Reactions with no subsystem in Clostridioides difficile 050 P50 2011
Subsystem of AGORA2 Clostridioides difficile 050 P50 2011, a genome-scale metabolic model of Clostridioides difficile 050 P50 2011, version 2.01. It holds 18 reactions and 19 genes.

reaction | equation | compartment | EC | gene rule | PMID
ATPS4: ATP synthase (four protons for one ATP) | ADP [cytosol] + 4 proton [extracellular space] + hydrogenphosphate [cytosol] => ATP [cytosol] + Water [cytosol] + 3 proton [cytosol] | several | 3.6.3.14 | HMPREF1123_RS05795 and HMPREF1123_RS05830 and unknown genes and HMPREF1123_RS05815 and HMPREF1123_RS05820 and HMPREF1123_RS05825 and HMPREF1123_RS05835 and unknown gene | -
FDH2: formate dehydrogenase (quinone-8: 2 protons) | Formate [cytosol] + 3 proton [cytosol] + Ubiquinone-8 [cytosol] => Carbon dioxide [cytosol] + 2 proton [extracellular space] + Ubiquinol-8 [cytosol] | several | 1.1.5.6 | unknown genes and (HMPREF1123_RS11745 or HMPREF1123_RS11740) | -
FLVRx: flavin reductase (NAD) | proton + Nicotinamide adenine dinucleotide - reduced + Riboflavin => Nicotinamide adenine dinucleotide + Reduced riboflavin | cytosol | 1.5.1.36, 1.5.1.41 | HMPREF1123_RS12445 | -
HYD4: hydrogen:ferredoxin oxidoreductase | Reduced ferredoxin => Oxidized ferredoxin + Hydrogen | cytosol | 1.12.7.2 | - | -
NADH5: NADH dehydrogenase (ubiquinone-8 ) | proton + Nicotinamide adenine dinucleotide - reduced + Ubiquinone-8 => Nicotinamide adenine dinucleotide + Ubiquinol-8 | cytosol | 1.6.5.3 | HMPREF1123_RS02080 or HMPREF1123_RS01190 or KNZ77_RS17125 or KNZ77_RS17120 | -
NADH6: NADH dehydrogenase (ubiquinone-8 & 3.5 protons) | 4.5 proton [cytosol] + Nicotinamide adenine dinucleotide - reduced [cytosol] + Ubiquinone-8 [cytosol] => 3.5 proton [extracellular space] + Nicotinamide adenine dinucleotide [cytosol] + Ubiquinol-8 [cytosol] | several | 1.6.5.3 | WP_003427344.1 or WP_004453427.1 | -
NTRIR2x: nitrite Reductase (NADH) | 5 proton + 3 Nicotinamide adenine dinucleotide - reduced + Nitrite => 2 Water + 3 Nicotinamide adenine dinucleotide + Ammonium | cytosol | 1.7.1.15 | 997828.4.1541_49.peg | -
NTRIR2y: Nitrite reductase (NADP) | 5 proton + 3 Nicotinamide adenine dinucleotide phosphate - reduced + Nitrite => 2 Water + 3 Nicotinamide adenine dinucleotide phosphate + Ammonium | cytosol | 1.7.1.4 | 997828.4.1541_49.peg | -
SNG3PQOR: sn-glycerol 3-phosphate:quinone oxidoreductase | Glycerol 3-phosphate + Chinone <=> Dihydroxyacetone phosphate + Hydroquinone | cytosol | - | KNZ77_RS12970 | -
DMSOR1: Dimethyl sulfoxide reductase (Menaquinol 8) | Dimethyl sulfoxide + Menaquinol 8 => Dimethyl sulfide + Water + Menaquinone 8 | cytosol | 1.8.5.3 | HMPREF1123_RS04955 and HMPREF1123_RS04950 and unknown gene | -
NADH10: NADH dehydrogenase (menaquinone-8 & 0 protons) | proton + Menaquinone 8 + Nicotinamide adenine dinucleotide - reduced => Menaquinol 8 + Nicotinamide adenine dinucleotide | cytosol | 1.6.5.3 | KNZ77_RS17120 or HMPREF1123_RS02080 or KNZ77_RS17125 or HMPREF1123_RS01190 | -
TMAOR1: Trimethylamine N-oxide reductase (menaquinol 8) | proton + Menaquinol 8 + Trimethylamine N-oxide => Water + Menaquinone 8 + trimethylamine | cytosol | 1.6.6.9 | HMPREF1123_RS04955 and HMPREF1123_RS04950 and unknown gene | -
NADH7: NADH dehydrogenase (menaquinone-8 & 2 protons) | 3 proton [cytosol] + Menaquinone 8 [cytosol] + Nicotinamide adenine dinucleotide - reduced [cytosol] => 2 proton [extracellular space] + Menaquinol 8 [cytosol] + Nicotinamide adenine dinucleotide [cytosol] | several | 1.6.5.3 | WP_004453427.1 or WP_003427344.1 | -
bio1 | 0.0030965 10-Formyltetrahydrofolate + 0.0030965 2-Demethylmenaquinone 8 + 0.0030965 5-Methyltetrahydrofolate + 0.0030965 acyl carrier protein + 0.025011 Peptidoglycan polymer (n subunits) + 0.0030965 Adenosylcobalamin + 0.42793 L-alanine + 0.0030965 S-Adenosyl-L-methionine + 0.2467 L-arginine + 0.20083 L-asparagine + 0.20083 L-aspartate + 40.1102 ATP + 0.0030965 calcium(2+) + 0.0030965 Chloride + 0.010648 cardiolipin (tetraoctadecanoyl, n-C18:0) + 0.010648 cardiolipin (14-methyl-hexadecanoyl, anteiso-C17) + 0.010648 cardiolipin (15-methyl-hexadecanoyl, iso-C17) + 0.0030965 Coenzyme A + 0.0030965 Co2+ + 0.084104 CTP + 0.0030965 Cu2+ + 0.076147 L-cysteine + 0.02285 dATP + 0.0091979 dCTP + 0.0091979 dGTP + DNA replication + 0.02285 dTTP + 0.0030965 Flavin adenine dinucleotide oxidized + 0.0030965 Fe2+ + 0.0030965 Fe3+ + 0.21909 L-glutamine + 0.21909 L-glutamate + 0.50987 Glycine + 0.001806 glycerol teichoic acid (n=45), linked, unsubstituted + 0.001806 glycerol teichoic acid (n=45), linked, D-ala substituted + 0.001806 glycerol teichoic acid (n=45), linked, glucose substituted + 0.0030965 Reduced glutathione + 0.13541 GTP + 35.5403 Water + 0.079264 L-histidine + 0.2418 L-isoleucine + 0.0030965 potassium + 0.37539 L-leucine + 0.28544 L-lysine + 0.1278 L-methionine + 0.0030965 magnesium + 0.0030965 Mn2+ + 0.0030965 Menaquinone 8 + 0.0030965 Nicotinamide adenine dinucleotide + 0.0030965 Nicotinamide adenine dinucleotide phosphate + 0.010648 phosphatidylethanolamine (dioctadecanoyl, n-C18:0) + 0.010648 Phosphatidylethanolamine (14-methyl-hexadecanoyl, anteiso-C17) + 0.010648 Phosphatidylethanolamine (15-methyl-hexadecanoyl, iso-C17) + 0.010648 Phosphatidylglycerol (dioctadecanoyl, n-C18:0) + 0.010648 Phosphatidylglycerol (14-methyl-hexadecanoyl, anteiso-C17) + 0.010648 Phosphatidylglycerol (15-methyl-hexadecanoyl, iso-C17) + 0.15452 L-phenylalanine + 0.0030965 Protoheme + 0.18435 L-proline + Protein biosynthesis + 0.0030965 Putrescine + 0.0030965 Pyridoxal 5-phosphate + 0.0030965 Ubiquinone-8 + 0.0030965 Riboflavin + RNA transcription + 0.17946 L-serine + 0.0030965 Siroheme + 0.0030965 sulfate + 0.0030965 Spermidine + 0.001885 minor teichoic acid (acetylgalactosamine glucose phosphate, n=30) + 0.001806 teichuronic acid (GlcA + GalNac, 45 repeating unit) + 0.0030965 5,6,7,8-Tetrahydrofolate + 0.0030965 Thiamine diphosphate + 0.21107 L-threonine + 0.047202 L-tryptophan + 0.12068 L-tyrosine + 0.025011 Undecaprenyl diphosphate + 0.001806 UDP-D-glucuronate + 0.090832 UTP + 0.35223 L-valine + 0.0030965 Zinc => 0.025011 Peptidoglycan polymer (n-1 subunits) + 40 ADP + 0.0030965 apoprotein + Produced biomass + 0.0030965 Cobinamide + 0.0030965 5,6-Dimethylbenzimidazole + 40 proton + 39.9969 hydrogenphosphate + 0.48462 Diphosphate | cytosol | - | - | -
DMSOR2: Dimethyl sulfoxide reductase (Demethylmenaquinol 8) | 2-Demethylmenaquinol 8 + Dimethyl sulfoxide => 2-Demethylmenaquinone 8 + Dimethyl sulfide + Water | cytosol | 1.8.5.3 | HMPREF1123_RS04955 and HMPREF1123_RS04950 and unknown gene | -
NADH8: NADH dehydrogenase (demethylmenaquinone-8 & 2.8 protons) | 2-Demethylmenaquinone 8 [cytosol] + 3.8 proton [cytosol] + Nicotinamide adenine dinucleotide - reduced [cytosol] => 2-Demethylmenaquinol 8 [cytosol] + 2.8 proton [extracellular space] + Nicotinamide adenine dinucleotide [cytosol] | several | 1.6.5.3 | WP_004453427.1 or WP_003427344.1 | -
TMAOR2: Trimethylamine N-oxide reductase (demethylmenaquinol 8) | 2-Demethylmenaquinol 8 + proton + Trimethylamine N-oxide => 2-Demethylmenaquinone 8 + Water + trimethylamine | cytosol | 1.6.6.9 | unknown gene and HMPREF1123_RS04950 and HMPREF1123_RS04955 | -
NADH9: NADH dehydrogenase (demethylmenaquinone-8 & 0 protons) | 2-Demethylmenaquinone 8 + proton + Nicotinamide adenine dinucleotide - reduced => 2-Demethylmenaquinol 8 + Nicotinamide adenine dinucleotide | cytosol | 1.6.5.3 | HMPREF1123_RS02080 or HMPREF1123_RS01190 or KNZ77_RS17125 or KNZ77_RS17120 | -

****************************************

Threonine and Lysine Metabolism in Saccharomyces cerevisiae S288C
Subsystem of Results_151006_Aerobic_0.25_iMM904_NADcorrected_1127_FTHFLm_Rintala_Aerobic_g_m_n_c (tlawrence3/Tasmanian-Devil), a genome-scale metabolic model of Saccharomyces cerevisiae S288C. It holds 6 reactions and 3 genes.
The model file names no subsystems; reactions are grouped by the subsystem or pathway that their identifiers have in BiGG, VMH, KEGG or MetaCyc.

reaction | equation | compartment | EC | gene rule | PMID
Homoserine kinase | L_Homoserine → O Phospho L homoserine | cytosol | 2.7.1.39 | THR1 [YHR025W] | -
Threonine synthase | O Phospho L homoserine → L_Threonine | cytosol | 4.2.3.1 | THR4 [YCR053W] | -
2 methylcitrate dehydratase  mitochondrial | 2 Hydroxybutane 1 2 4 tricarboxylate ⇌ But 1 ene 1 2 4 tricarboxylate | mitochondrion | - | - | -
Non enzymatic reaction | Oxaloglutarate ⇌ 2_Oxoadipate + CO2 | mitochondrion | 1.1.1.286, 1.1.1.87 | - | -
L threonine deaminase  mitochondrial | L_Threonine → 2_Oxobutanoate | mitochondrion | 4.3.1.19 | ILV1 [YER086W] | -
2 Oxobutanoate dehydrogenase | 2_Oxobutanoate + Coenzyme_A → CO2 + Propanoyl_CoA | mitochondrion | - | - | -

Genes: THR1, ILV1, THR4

****************************************

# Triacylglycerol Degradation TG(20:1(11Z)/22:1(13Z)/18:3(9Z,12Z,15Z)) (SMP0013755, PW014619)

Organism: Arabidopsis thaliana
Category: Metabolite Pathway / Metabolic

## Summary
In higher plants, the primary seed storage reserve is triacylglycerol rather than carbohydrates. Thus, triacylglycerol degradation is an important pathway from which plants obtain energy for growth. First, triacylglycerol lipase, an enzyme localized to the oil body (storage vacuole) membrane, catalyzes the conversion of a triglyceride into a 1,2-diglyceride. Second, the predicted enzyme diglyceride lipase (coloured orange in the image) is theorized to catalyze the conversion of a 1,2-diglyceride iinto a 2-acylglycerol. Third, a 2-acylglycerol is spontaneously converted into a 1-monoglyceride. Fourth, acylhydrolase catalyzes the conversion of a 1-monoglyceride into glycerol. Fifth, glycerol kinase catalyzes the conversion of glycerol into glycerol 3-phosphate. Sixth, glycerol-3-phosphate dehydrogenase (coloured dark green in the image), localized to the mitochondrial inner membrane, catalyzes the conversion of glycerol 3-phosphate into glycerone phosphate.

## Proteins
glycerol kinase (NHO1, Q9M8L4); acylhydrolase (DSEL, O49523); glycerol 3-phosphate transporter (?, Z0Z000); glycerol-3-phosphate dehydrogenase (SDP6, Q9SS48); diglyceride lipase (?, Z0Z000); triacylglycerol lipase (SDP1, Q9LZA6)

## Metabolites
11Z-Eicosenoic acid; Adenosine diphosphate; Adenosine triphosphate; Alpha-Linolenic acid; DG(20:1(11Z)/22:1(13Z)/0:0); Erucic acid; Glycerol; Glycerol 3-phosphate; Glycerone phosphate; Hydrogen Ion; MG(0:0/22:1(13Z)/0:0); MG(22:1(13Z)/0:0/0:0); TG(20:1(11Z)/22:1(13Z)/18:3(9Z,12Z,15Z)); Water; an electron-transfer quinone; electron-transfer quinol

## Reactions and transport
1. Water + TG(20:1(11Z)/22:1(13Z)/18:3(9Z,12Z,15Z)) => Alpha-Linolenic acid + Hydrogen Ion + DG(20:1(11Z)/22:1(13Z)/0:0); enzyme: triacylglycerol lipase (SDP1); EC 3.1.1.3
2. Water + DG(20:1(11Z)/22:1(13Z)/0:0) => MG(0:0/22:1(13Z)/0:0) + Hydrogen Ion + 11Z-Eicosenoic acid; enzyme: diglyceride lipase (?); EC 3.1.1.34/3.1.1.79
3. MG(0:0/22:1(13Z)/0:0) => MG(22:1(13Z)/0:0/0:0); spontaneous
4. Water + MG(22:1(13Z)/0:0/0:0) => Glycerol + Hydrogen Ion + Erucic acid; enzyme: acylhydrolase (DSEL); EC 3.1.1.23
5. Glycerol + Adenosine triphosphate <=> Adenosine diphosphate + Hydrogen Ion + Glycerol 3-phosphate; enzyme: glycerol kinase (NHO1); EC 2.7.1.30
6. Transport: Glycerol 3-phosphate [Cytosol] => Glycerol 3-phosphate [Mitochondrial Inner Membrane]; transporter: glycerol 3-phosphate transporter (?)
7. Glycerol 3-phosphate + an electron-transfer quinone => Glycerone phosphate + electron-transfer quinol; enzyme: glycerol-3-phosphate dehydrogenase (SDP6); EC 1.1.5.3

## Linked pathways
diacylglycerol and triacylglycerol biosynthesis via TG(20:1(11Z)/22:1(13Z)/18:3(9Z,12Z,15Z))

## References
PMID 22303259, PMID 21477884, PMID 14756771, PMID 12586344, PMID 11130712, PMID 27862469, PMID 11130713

****************************************

Output the material above exactly, but only from the line that carries "Reactions with no" through the line that carries "Subsystem of AGORA2".

Reactions with no subsystem in Clostridioides difficile 050 P50 2011
Subsystem of AGORA2 Clostridioides difficile 050 P50 2011, a genome-scale metabolic model of Clostridioides difficile 050 P50 2011, version 2.01. It holds 18 reactions and 19 genes.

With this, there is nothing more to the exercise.